Droits des étrangers, libertés de tous
[débat]

lemonde du samedi 21 décembre 1996 (Éditorial).

UNE FOIS ENCORE, la logique perverse qui transforme chaque débat sur l'immigration en machine de guerre contre les libertés publiques a diablement bien fonctionné. Taraudé par des « ultras » de la majortité convaincus que leur réélection en 1998 dépend de leur vigueur anti-immigrés, le gouvernement a mis le doigt dans l'engrenage en ouvrant le débat sur le profet de loi Debré. Et ce que l'on pouvait redouter s'est produit. Sous le regard indulgent du ministre de l'intérieur et devant les bancs quasi déserts de l'opposition, les députés ont transformé un texte contestable en une véritable provocation, tant à l'égard des 3,6 millions de résidents étrangers parfaitement en règle, que de tous les citoyens défenseurs des valeurs républicaines.

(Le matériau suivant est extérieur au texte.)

Pyruvate metabolism in Eubacterium limosum KIST612
Subsystem of AGORA2 Eubacterium limosum KIST612, a genome-scale metabolic model of Eubacterium limosum KIST612, version 2.01. It holds 16 reactions and 42 genes.

reaction | equation | compartment | EC | gene rule | PMID
ALCD19: alcohol dehydrogenase (glycerol) | D-Glyceraldehyde + H+ + NADH ⇌ Glycerol + NAD+ | cytosol | 1.1.1.1 | g.3647.peg.2954 or g.3647.peg.2570 or g.3647.peg.860 or g.3647.peg.4077 or g.3647.peg.1670 | -
DHAPT: Dihydroxyacetone phosphotransferase | glycerone + Phosphoenolpyruvate → Dihydroxyacetone phosphate + Pyruvate | cytosol | 2.7.1.121 | (g.3647.peg.2887 or g.3647.peg.3518) or (g.3647.peg.3518 or g.3647.peg.2887) or (g.3647.peg.2592 or g.3647.peg.3265) or (g.3647.peg.2952 or g.3647.peg.3208) | -
LDH_D: D-Lactate Dehydrogenase | D-lactate + NAD+ ⇌ H+ + NADH + Pyruvate | cytosol | 1.1.1.28 | (g.3647.peg.3567 or g.3647.peg.2701) or (g.3647.peg.3567 or g.3647.peg.2701) | -
PFL: pyruvate formate lyase | CoA + Pyruvate → Acetyl-CoA + Formate | cytosol | 2.3.1.54 | g.3647.peg.1766 or g.3647.peg.1642 | -
ACCOACL: Acetyl-CoA:carbon-dioxide ligase (ADP-forming) | Acetyl-CoA + Carboxybiotin-carboxyl-carrier protein → Holocarboxylase (biotin covalent bound to Lys residue of apoC) + Malonyl-CoA | cytosol | 6.4.1.2 | g.3647.peg.158 and g.3647.peg.765 | -
POR4: Pyruvate-flavodoxin oxidoreductase (EC 1.2.7.-) | Acetyl-CoA + CO2 + Reduced ferredoxin ⇌ CoA + Oxidized ferredoxin + H+ + Pyruvate | cytosol | 1.2.7.1 | (g.3647.peg.1664 or g.3647.peg.1385) or (g.3647.peg.1295 or g.3647.peg.1256) or (g.3647.peg.1414 or g.3647.peg.1580) or (g.3647.peg.1021 or g.3647.peg.1526) or g.3647.peg.295 | -
FHL: Formate-hydrogen lyase | Formate + H+ → CO2 + Hydrogen | cytosol | 1.2.1.2, 1.12.1.2 | - | -
D_LACD: D-Lactate dehydrogenase irreversible | 2 Ferricytochrome c + D-lactate → 2 Ferrocytochrome C + 2 H+ + Pyruvate | cytosol | 1.1.2.4, 1.1.2.5 | g.3647.peg.2701 or g.3647.peg.3567 | -
LACL: S lactate acetaldehyde lyase formate forming | L-lactate → Acetaldehyde + Formate | cytosol | - | g.3647.peg.2321 or g.3647.peg.3462 or g.3647.peg.981 or g.3647.peg.2457 or g.3647.peg.2195 or g.3647.peg.31 or g.3647.peg.3295 or g.3647.peg.2580 or g.3647.peg.3589 | -
LCAR2: Lactaldehyde reductase (glycolaldehyde) | glycolaldehyde + H+ + NADH ⇌ 1,2-Ethanediol + NAD+ | cytosol | - | g.3647.peg.335 | -
LDH_D2: D-lactate dehydrogenase | D-lactate + Ubiquinone-8 → Pyruvate + Ubiquinol-8 | cytosol | 1.1.2.4 | g.3647.peg.2701 or g.3647.peg.3567 | -
LGTHL: Lactoylglutathione Lyase | Reduced glutathione + methylglyoxal → (R)-S-lactoylglutathionate(1-) | cytosol | 4.4.1.5 | g.3647.peg.161 or g.3647.peg.1243 | -
ME2: Malic Enzyme (NADP) | L-malate + NADP+ → CO2 + NADPH + Pyruvate | cytosol | 1.1.1.40 | g.3647.peg.969 | -
ACKr: acetate kinase | Acetate + ATP ⇌ Acetyl phosphate + ADP | cytosol | 2.7.2.1 | g.3647.peg.1786 | -
ACYP_2: acylphosphatase (2) | Acetyl phosphate + H2O → Acetate + H+ + phosphate | cytosol | 3.6.1.7 | g.3647.peg.3144 | -
PPIACPT: Pyrophosphate:acetate phosphotransferase | Acetate + Diphosphate → Acetyl phosphate + phosphate | cytosol | - | g.3647.peg.1068 | -

Genes: g.3647.peg.158, g.3647.peg.765, g.3647.peg.1786, g.3647.peg.3144, g.3647.peg.2954, g.3647.peg.2570, g.3647.peg.860, g.3647.peg.4077, g.3647.peg.1670, g.3647.peg.2887, g.3647.peg.3518, g.3647.peg.2592, g.3647.peg.3265, g.3647.peg.2952, g.3647.peg.3208, g.3647.peg.2701, g.3647.peg.3567, g.3647.peg.2321, g.3647.peg.3462, g.3647.peg.981, g.3647.peg.2457, g.3647.peg.2195, g.3647.peg.31, g.3647.peg.3295, g.3647.peg.2580, g.3647.peg.3589, g.3647.peg.335, g.3647.peg.161, g.3647.peg.1243, g.3647.peg.969, g.3647.peg.1766, g.3647.peg.1642, g.3647.peg.1664, g.3647.peg.1385, g.3647.peg.1295, g.3647.peg.1256, g.3647.peg.1414, g.3647.peg.1580, g.3647.peg.1021, g.3647.peg.1526, g.3647.peg.295, g.3647.peg.1068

Atteinte suprême : la carte de résident de dix ans, qui représente une conquête historique dans la politique d'immigration, approuvée à l'unanimité par le Parlement de 1984, sont égratignée de ce débat. Le principe du renouvellement « de plein droit » de ce document avait alors consacré l'enracinement inéluctable des immigrés et la nécessité d'assurer la stabilité et la sécurité de leur vie en France. La réserve d'« ordre public » votée par les députés sur proposition d'un groupe où dominent les élus du Parti républicain, est une entaille symbolique dans ce consensus minimal en vigueur depuis douze ans. Elle tend à créer une catégorie nouvelle d'expulsions d'étrangers, strictement soumis à l'arbitraire administratif, sans les garanties minimales de procédure et de recours prévues par la loi.

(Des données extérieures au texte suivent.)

31753 (SBRG/Pseudomonas_putida_GEMs): Alternate Carbon and Nitrogen source, Ectoine Metabolism
Organism: an organism or community that the file does not name
3 reactions and 5 genes.
The model file names no subsystems; reactions are grouped by the subsystem or pathway that their identifiers have in BiGG, VMH, KEGG or MetaCyc.

1. ectoine hydrolase (ECTOH)
   L Ectoine + H2O → N alpha AcetylL 2 4 diaminobutyrate  (cytosol)
   Genes: PP_4432

2. N acetyl diamonbutyric acid acylase (AAC24DABA)
   N alpha AcetylL 2 4 diaminobutyrate + H2O → L-2,4-Diaminobutanoate + Acetate + H+  (cytosol)
   Genes: PP_4423

3. DABA aminotransferase (DABAAT2), EC 2.6.1.76
   L-2,4-Diaminobutanoate + 2-Oxoglutarate + H+ ⇌ L-Aspartate 4-semialdehyde + L-Glutamate  (cytosol)
   Genes: PP_2800 or pvdH [PP_4223] or PP_4421
79. 9-methyl-decanoyl-ACP:malonyl-[acyl-carrier-protein] C-acyltransferase (decarboxylating) (rxn05396_c0), EC 2.3.1.0
   Malonyl-acyl-carrierprotein- + 9-methyl-decanoyl-ACP => CO2 + ACP + 11-methyl-3-oxo-dodecanoyl-ACP  (cytosol)
   Genes: BH_RS02650 and BH_RS03750 and BH_RS03655

80. 11-methyl-3-oxo-dodecanoyl-ACP:NADP+ oxidoreductase (rxn05397_c0), EC 1.1.1.0
   NADPH + H+ + 11-methyl-3-oxo-dodecanoyl-ACP <=> NADP + 11-methyl-3-hydroxy-dodecanoyl-ACP  (cytosol)
   Genes: BH_RS02640

81. 11-methyl-3-hydroxy-dodecanoyl-ACP hydro-lyase (rxn05398_c0), EC 4.2.1.0
   11-methyl-3-hydroxy-dodecanoyl-ACP => H2O + 11-methyl-trans-dodec-2-enoyl-ACP  (cytosol)

82. 11-methyl-trans-dodec-2-enoyl-ACP:NAD+ oxidoreductase (A-specific) (rxn05442_c0), EC 1.3.1.0
   NADH + H+ + 11-methyl-trans-dodec-2-enoyl-ACP => NAD + 11-methyl-dodecanoyl-ACP  (cytosol)
   Genes: BH_RS00615 and BH_RS02115

83. 11-methyl-dodecanoyl-ACP:malonyl-[acyl-carrier-protein] C-acyltransferase (decarboxylating) (rxn05400_c0), EC 2.3.1.0
   Malonyl-acyl-carrierprotein- + 11-methyl-dodecanoyl-ACP => CO2 + ACP + 13-methyl-3-oxo-tetra-decanoyl-ACP  (cytosol)
   Genes: BH_RS02650 and BH_RS03750 and BH_RS03655

84. 13-methyl-3-oxo-tetra-decanoyl-ACP:NADP+ oxidoreductase (rxn05401_c0), EC 1.1.1.0
   NADPH + H+ + 13-methyl-3-oxo-tetra-decanoyl-ACP <=> NADP + 13-methyl-3-hydroxy-tetra-decanoyl-ACP  (cytosol)
   Genes: BH_RS02640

Plus largement, l'issue de ce débat confirme que l'obsession du « risque migratoire » alimente une spirale répressive aux effets destructeurs pour l'Etat de droit. Bien au-delà de la situation des immigrés, les libertés de tous sont atteintes. En témoigne au premier chef la disposition, adoptée, qui oblige toute personne accueillant un étranger soumis à l'obligation de visa à déclarer le départ de ce dernier à la mairie. Pour la première fois depuis l'Occupation, le droit fondamental d'accueillir « l'autre » est menacé, sanction et fichier à l'appui, la délation encouragée. La nécessité d'une telle mesure est apparue si impérieuse au gouvernement qu'il n'a pas hésité à passer outre à la censure du Conseil d'Etat pour faire passer cette disposition aussi indigne qu'inefficace.

Il serait temps que les Français, élus en tête, prennent conscience que chaque tour de vis censé contrarier l'immigration clandestine enserre un peu plus leurs propres libertés. Les obstacles posés aux mariages « mixtes » et au renouvellement des cartes d'identité nationales, les expulsions d'enfants nés en France, l'affaiblissement du contrôle judiciaire, la banalisation des fichiers d'empreintes digitales : tout cela participe d'une dilution des principes fondamentaux du droit et autorisent toutes les démagogies xénophobes. De tels dérapages rendent dérisoires les bonnes paroles sur l'« intégration » des étrangers. Ils appellent plus que jamais à une vigilance accrue.